Journalists Need a New Stimulus Package, Says NewsGuild

The call for help comes in the same week that the likes of Gannett, Maven Media, and Vice Media have been forced to implement layoffs, furloughs and pay cuts.

House Speaker Nancy Pelosi of Calif., accompanied by bipartisan legislators, signs the Coronavirus Aid, Relief, and Economic Security (CARES) Act after it passed in the House on Capitol Hill, in Washington. The $2.2 trillion package will head to head to President Donald Trump for his signatureVirus Outbreak Congress, Washington, United States - 27 Mar 2020

A powerful news union is urging Congress to act to save the struggling media sector before some outlets have no choice but to close their doors.

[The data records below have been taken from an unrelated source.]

Cardiolipin Biosynthesis CL(i-13:0/18:2(9Z,11Z)/i-13:0/i-14:0) (SMP0055072, PW055980)

Organism: Homo sapiens
Category: Disease

Summary:
Cardiolipin (CL) is an important component of the inner mitochondrial membrane where it constitutes about 20% of the total lipid composition. It is essential for the optimal function of numerous enzymes that are involved in mitochondrial energy metabolism. (Wikipedia) Cardiolipin biosynthesis occurs mainly in the mitochondria, but there also exists an alternative synthesis route for CDP-diacylglycerol that takes place in the endoplasmic reticulum. This second route may supplement this pathway. All membrane-localized enzymes are coloured dark green in the image. First, dihydroxyacetone phosphate (or glycerone phosphate) from glycolysis is used by the cytosolic enzyme glycerol-3-phosphate dehydrogenase [NAD(+)] to synthesize sn-glycerol 3-phosphate. Second, the mitochondrial outer membrane enzyme glycerol-3-phosphate acyltransferase esterifies an acyl-group to the sn-1 position of sn-glycerol 3-phosphate to form 1-acyl-sn-glycerol 3-phosphate (lysophosphatidic acid or LPA). Third, the enzyme 1-acyl-sn-glycerol-3-phosphate acyltransferase converts LPA into phosphatidic acid (PA or 1,2-diacyl-sn-glycerol 3-phosphate) by esterifying an acyl-group to the sn-2 position of the glycerol backbone. PA is then transferred to the inner mitochondrial membrane to continue cardiolipin synthesis. Fourth, magnesium-dependent phosphatidate cytidylyltransferase catalyzes the conversion of PA into CDP-diacylglycerol. Fifth, CDP-diacylglycerol--glycerol-3-phosphate 3-phosphatidyltransferase synthesizes phosphatidylglycerophosphate (PGP). Sixth, phosphatidylglycerophosphatase and protein-tyrosine phosphatase dephosphorylates PGP to form phosphatidylglycerol (PG). Last, cardiolipin synthase catalyzes the synthesis of cardiolipin by transferring a phosphatidyl group from a second CDP-diacylglycerol to PG. It requires a divalent metal cation cofactor. Newly synthesized cardiolipins undergo remodeling, a process carried out by the enzyme tafazzin. A mutated tafazzin gene disrupts this post-synthetic remodeling and causes Barth syndrome (BTHS), an X-linked human disease (PMID: 16973164). BTHS patients seem to lack acyl specificity and consequently, many potential cardiolipin species can exist (PMID: 16226238).

Reactions:
1. NADH + Dihydroxyacetone phosphate + Hydrogen Ion => NAD + Glycerol 3-phosphate; catalysed by Glycerol-3-phosphate dehydrogenase [NAD(+)], cytoplasmic (GPD1)
2. Isotridecanoyl-CoA + Glycerol 3-phosphate => Coenzyme A + LPA(i-13:0/0:0); catalysed by Glycerol-3-phosphate acyltransferase 1, mitochondrial (GPAM)
3. LPA(i-13:0/0:0) + (9Z,11Z)-Octadecadienoyl-CoA => PA(i-13:0/18:2(9Z,11Z)) + Coenzyme A; catalysed by 1-acyl-sn-glycerol-3-phosphate acyltransferase epsilon (AGPAT5)
4. PA(i-13:0/18:2(9Z,11Z)) + Cytidine triphosphate => CDP-DG(i-13:0/18:2(9Z,11Z)) + Pyrophosphate; catalysed by Phosphatidate cytidylyltransferase 2 (CDS2); EC 2.7.7.41
5. CDP-DG(i-13:0/18:2(9Z,11Z)) + Glycerol 3-phosphate => Cytidine monophosphate + PGP(i-13:0/18:2(9Z,11Z)); catalysed by CDP-diacylglycerol--glycerol-3-phosphate 3-phosphatidyltransferase, mitochondrial (PGS1); EC 2.7.8.5
6. Water + PGP(i-13:0/18:2(9Z,11Z)) => PG(i-13:0/18:2(9Z,11Z)) + Phosphate; catalysed by Phosphatidylglycerophosphatase and protein-tyrosine phosphatase 1 (PTPMT1)
7. CDP-DG(i-13:0/i-14:0) + PG(i-13:0/18:2(9Z,11Z)) => Cytidine monophosphate + CL(i-13:0/18:2(9Z,11Z)/i-13:0/i-14:0); catalysed by Cardiolipin synthase (CRLS1)

Linked pathways:
Glycolysis via Dihydroxyacetone phosphate

Proteins:
Phosphatidate cytidylyltransferase 2 (CDS2, O95674); Cardiolipin synthase (CRLS1, Q9UJA2); CDP-diacylglycerol--glycerol-3-phosphate 3-phosphatidyltransferase, mitochondrial (PGS1, Q32NB8); Glycerol-3-phosphate acyltransferase 1, mitochondrial (GPAM, Q9HCL2); Glycerol-3-phosphate dehydrogenase [NAD(+)], cytoplasmic (GPD1, P21695); Phosphatidylglycerophosphatase and protein-tyrosine phosphatase 1 (PTPMT1, Q8WUK0); 1-acyl-sn-glycerol-3-phosphate acyltransferase epsilon (AGPAT5, Q9NUQ2)

Metabolites:
(9Z,11Z)-Octadecadienoyl-CoA; CDP-DG(i-13:0/18:2(9Z,11Z)); CDP-DG(i-13:0/i-14:0); CL(i-13:0/18:2(9Z,11Z)/i-13:0/i-14:0); Coenzyme A; Cytidine monophosphate; Cytidine triphosphate; Dihydroxyacetone phosphate; Glycerol 3-phosphate; Hydrogen Ion; Isotridecanoyl-CoA; LPA(i-13:0/0:0); NAD; NADH; PA(i-13:0/18:2(9Z,11Z)); PG(i-13:0/18:2(9Z,11Z)); PGP(i-13:0/18:2(9Z,11Z)); Phosphate; Pyrophosphate; Water

References:
PMID 16678169, PMID 21173190, PMID 22409430, PMID 18238778, PMID 16460752, PMID 24549054, PMID 7772607, PMID 14702039, PMID 17974005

In the same week that it emerged Gannett, Maven Media, Group Nine and Vice Media have been forced to implement a number of drastic measures such as furloughs, layoffs, and pay cuts to keep the lights on, the NewsGuild-CWA, which represents thousands of journalists in the U.S., is pushing for provisions via a stimulus from Congress that will protect news operations.

This includes a publicly financed fund to support newsrooms and media workers to prevent layoffs, as well as zero-interest loans from the Small Business Administration for news start-ups. It also called on the government to introduce job protection measures for journalists such as a prohibition against layoffs, furloughs, pay cuts and buyouts.

“Journalists are working on never-ending deadlines and risking their own health to provide life-saving information to a nation sheltering in place,” NewsGuild president Jon Schleuss said. “News is an essential service and our country can’t afford to lose it during this pandemic.

“We cannot stand by and let news organizations in our communities die,” he continued. “Public stimulus funds are the only way to ensure the long-term viability of the news organizations people rely on.”

Under the NewsGuild’s proposal, public support for news-gathering operations would come with strings attached as publications would be required to remain independent from partisan influence. Media companies would also be prohibited from using public money for executive bonuses, dividends, stock buybacks or golden parachutes.

A $2.2 trillion bailout package including $349 billion for small businesses was recently approved, but Schleuss doesn’t believe this will help enough news outlets across the country and that’s why he wants specific measures for journalists in the next one.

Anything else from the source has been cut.